=== Begin Enclosure ===

Model Exported from COBRA Toolbox (Chao-NNU/Pan-genome-sacle-metabolic-model-of-Aspergillus): Reactions with no subsystem (part 4 of 7)
Organism: Aspergillus fumigatus
1208 reactions and 522 genes.

- 7,8-dihydroneopterin -> 2-amino-6-(hydroxymethyl)-7,8-dihydropteridin-4-one + glycolaldehyde in the cytosol. 7,8-dihydroneopterin glycolaldehyde-lyase [6-(hydroxymethyl)-7,8-dihydropterin-forming] (4.1.2.25), encoded by KAH1838033.1.
- 2-amino-6-(hydroxymethyl)-7,8-dihydropteridin-4-one + 4-aminobenzoate -> 7,8-dihydropteroate + water in the cytosol. 6-(hydroxymethyl)-7.8-dihydropterin:4-aminobenzoate 2-amino-4-hydroxydihydropteridine-6-methenyltransferase (2.5.1.15), encoded by KAH1838033.1.
- 2-amino-6-(hydroxymethyl)-7,8-dihydropteridin-4-one + ATP(4-) -> (7,8-dihydropterin-6-yl)methyl diphosphate(3-) + AMP(2-) + H+ in the cytosol. ATP:6-hydroxymethyl-7.8-dihydropterin 6'-diphosphotransferase (2.7.6.3), encoded by KAH1838033.1.
- (7,8-dihydropterin-6-yl)methyl diphosphate(3-) + 4-aminobenzoate -> 7,8-dihydropteroate + diphosphate(3-) in the cytosol. (7.8-dihydropterin-6-yl)methyl diphosphate:4-aminobenzoate 2-amino-4-hydroxy-7.8-dihydropteridine-6-methenyltransferase (2.5.1.15), encoded by KAH1838033.1.
- GTP(4-) + 3 water -> 2,5-diamino-4-hydroxy-6-(5-phosphonatoribosylamino)pyrimidine + formate + 2 H+ + diphosphate(3-) in the cytosol. GTP 7.8-8.9-dihydrolase (diphosphate-forming) (3.5.4.25), encoded by KAH1836827.1.
- GTP(4-) + water -> GDP(3-) + H+ + hydrogenphosphate in the cytosol. (3.6.1.5|3.6.5.1|3.6.5.2|3.6.5.3|3.6.5.4|3.6.5.5|3.6.5.6), encoded by KAH1853602.1.
- GTP(4-) + 2 water -> GMP(2-) + 2 H+ + 2 hydrogenphosphate in the cytosol. Apyrase(3.6.1.5), encoded by KAH1853602.1.
- 0.716 ATP(4-) + 0.697 CTP(4-) + 0.718 GTP(4-) + water + 3.064 H+ + 0.934 UTP(4-) -> 3.064 diphosphate(3-) + RNA 1 g in the cytosol. artificial, no gene assigned.
- H+ + pyruvate -> acetaldehyde + carbon dioxide in the cytosol. pyruvate carboxy-lyase (acetaldehyde-forming) (4.1.1.1), encoded by KAH1833403.1 or KAH1834659.1 or KAH1839811.1.
- ATP(4-) + hydrogencarbonate + pyruvate -> ADP(3-) + H+ + oxaloacetate(2-) + hydrogenphosphate in the cytosol. Pyruvate:carbon-dioxide ligase (ADP-forming) (6.4.1.1), encoded by KAH1843782.1.
- ATP(4-) + oxaloacetate(2-) -> ADP(3-) + carbon dioxide + phosphonatoenolpyruvate in the cytosol. ATP:oxaloacetate carboxy-lyase (transphosphorylating phosphoenolpyruvate-forming) (4.1.1.49), encoded by KAH1855736.1.
- H+ + oxaloacetate(2-) -> carbon dioxide + pyruvate in the cytosol. oxaloacetate carboxy-lyase (pyruvate-forming) (EC 4.1.3.17, 4.1.1.3, 1.1.1.38, 1.1.1.40, 4.1.1.112), encoded by KAH1841743.1.
- cytidine + dATP(4-) -> CMP(2-) + dADP(3-) + H+ in the cytosol. dATP:cytidine 5'-phosphotransferase (2.7.1.48), encoded by KAH1839070.1.
- cytidine + ITP(4-) -> CMP(2-) + H+ + IDP(3-) in the cytosol. ITP:cytidine 5'-phosphotransferase (2.7.1.48), encoded by KAH1839070.1.
- cytidine + dCTP(4-) -> CMP(2-) + dCDP(3-) + H+ in the cytosol. dCTP:cytidine 5'-phosphotransferase (2.7.1.48), encoded by KAH1839070.1.
- cytidine + UTP(4-) -> CMP(2-) + H+ + UDP(3-) in the cytosol. UTP:cytidine 5'-phosphotransferase (2.7.1.48), encoded by KAH1839070.1.
- cytidine + dUTP(4-) -> CMP(2-) + dUDP(3-) + H+ in the cytosol. dUTP:cytidine 5'-phosphotransferase (2.7.1.48), encoded by KAH1839070.1.
- cytidine + dGTP(4-) -> CMP(2-) + dGDP(3-) + H+ in the cytosol. dGTP:cytidine 5'-phosphotransferase (2.7.1.48), encoded by KAH1839070.1.
- cytidine + dTTP(4-) -> CMP(2-) + dTDP(3-) + H+ in the cytosol. dTTP:cytidine 5'-phosphotransferase (2.7.1.48), encoded by KAH1839070.1.
- dTDP(3-) + water -> dTMP(2-) + H+ + hydrogenphosphate in the cytosol. dTDP phosphohydrolase (3.6.1.5), encoded by KAH1853602.1.
- cytidine + water + H+ -> ammonium + uridine in the cytosol. Cytidine aminohydrolase (3.5.4.5), encoded by KAH1834454.1.
- dCTP(4-) + uridine -> dCDP(3-) + H+ + UMP(2-) in the cytosol. dCTP:uridine 5'-phosphotransferase (2.7.1.48), encoded by KAH1839070.1.
- uridine + UTP(4-) -> H+ + UDP(3-) + UMP(2-) in the cytosol. UTP:uridine 5'-phosphotransferase (2.7.1.48), encoded by KAH1839070.1.
- dTTP(4-) + uridine -> dTDP(3-) + H+ + UMP(2-) in the cytosol. dTTP:uridine 5'-phosphotransferase (2.7.1.48), encoded by KAH1839070.1.
- ITP(4-) + uridine -> H+ + IDP(3-) + UMP(2-) in the cytosol. ITP:uridine 5'-phosphotransferase (2.7.1.48), encoded by KAH1839070.1.
- dATP(4-) + uridine -> dADP(3-) + H+ + UMP(2-) in the cytosol. dATP:uridine 5'-phosphotransferase (2.7.1.48), encoded by KAH1839070.1.
- ATP(4-) + uridine -> ADP(3-) + H+ + UMP(2-) in the cytosol. ATP:uridine 5'-phosphotransferase (2.7.1.48), encoded by KAH1839070.1.
- 1,2-diacyl-sn-glycerol + CTP(4-) -> CDP(3-) + H+ + phosphatidate in the cytosol. CTP:1.2-diacyl-sn-glycerol 3-phosphotransferase (2.7.1.174), encoded by KAH1837469.1.
- CTP(4-) + H+ + phosphatidate -> CDP-diacylglycerol(2-) + diphosphate(3-) in the cytosol. CTP:phosphatidate cytidyltransferase (2.7.7.41), encoded by KAH1836288.1.
- CDP-diacylglycerol(2-) + myo-Inositol -> CMP(2-) + H+ + 1-phosphatidyl-1D-myo-inositol(1-) in the cytosol. CDP-diacylglycerol:myo-inositol 3-phosphatidyltransferase (2.7.8.11), encoded by KAH1843241.1.
- ATP(4-) + 1-phosphatidyl-1D-myo-inositol(1-) -> ADP(3-) + H+ + 1-phosphatidyl-1D-myo-inositol 3-phosphate(3-) in the cytosol. ATP:1-phosphatidyl-1D-myo-inositol 3-phosphotransferase (2.7.1.137|2.7.1.154) (EC 2.7.11.1), encoded by KAH1845725.1.
- ATP(4-) + 1-phosphatidyl-1D-myo-inositol 3-phosphate(3-) -> ADP(3-) + H+ + 1-phosphatidyl-1D-myo-inositol 3,5-bisphosphate(5-) in the cytosol. ATP:1-phosphatidyl-1D-myo-inositol-3-phosphate 5-phosphotransferase (2.7.1.150), encoded by KAH1855762.1.
- water + 1-phosphatidyl-1D-myo-inositol 3,5-bisphosphate(5-) -> hydrogenphosphate + 1-phosphatidyl-1D-myo-inositol 3-phosphate(3-) in the cytosol. phosphatidylinositol 3.5-bisphosphate 5-phosphatase (3.1.3.-), no gene assigned.
- water + 1-phosphatidyl-1D-myo-inositol 3-phosphate(3-) -> hydrogenphosphate + 1-phosphatidyl-1D-myo-inositol(1-) in the cytosol. 1-Phosphatidyl-1D-myo-inositol 3-phosphate 3-phosphohydrolase (3.1.3.64|3.1.3.67), encoded by KAH1837667.1.
- ATP(4-) + 1-phosphatidyl-1D-myo-inositol(1-) -> ADP(3-) + H+ + 1-phosphatidyl-1D-myo-inositol 4-phosphate(3-) in the cytosol. ATP:1-Phosphatidyl-1D-myo-inositol 4-phosphotransferase (2.7.1.67), encoded by KAH1835393.1.
- ATP(4-) + 1-phosphatidyl-1D-myo-inositol 4-phosphate(3-) -> ADP(3-) + H+ + 1-phosphatidyl-1D-myo-inositol 4,5-bisphosphate(5-) in the cytosol. ATP:1-phosphatidyl-1D-myo-inositol-4-phosphate 5-phosphotransferase (2.7.1.68), encoded by KAH1842270.1.
- water + 1-phosphatidyl-1D-myo-inositol 4,5-bisphosphate(5-) -> hydrogenphosphate + 1-phosphatidyl-1D-myo-inositol 4-phosphate(3-) in the cytosol. Phosphatidyl-myo-inositol-4.5-bisphosphate 4-phosphohydrolase (3.1.3.36), encoded by KAH1852062.1.
- water + 1-phosphatidyl-1D-myo-inositol 4-phosphate(3-) -> hydrogenphosphate + 1-phosphatidyl-1D-myo-inositol(1-) in the cytosol. phosphatidyl-myo-inositol-4-phosphate 4-phosphohydrolase (3.1.3.-), no gene assigned.
- water + 1-phosphatidyl-1D-myo-inositol(1-) -> 1,2-diacyl-sn-glycerol + H+ + 1D-myo-inositol 1-phosphate in the cytosol. 1-Phosphatidyl-D-myo-inositol inositolphosphohydrolase (3.1.4.3|3.1.4.11|4.6.1.13), encoded by KAH1835262.1.
- 1,2-diacyl-sn-glycerol + acyl-CoA + 2 H+ -> coenzyme A(4-) + triglyceride in the cytosol. acyl-CoA:1.2-diacyl-sn-glycerol O-acyltransferase (2.3.1.20), encoded by KAH1839000.1.
- water + triglyceride -> 1,2-diacyl-sn-glycerol + fatty acid in the cytosol. triacylglycerol acylhydrolase (3.1.1.3), encoded by KAH1839202.1.
- 1,2-diacyl-sn-glycerol + CDP-ethanolamine(1-) -> CMP(2-) + H+ + phosphatidylethanolamine zwitterion in the cytosol. CDPethanolamine:1.2-diacylglycerol ethanolaminephosphotransferase (2.7.8.1), encoded by KAH1847327.1 or KAH1851544.1.
- water + phosphatidylethanolamine zwitterion -> 1-acyl-sn-glycero-3-phosphoethanolamine + fatty acid in the cytosol. phosphatidylethanolamine 2-acylhydrolase (3.1.1.4), encoded by KAH1852950.1.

=== End Enclosure ===

EXERCISE DETAILS: Your reply is to repeat, unchanged, the lines above running from the one with "- dTTP(4-) +" up to and including the one with "- ITP(4-) + uridine".

REPLY TO THE TASK:
- dTTP(4-) + uridine -> dTDP(3-) + H+ + UMP(2-) in the cytosol. dTTP:uridine 5'-phosphotransferase (2.7.1.48), encoded by KAH1839070.1.
- ITP(4-) + uridine -> H+ + IDP(3-) + UMP(2-) in the cytosol. ITP:uridine 5'-phosphotransferase (2.7.1.48), encoded by KAH1839070.1.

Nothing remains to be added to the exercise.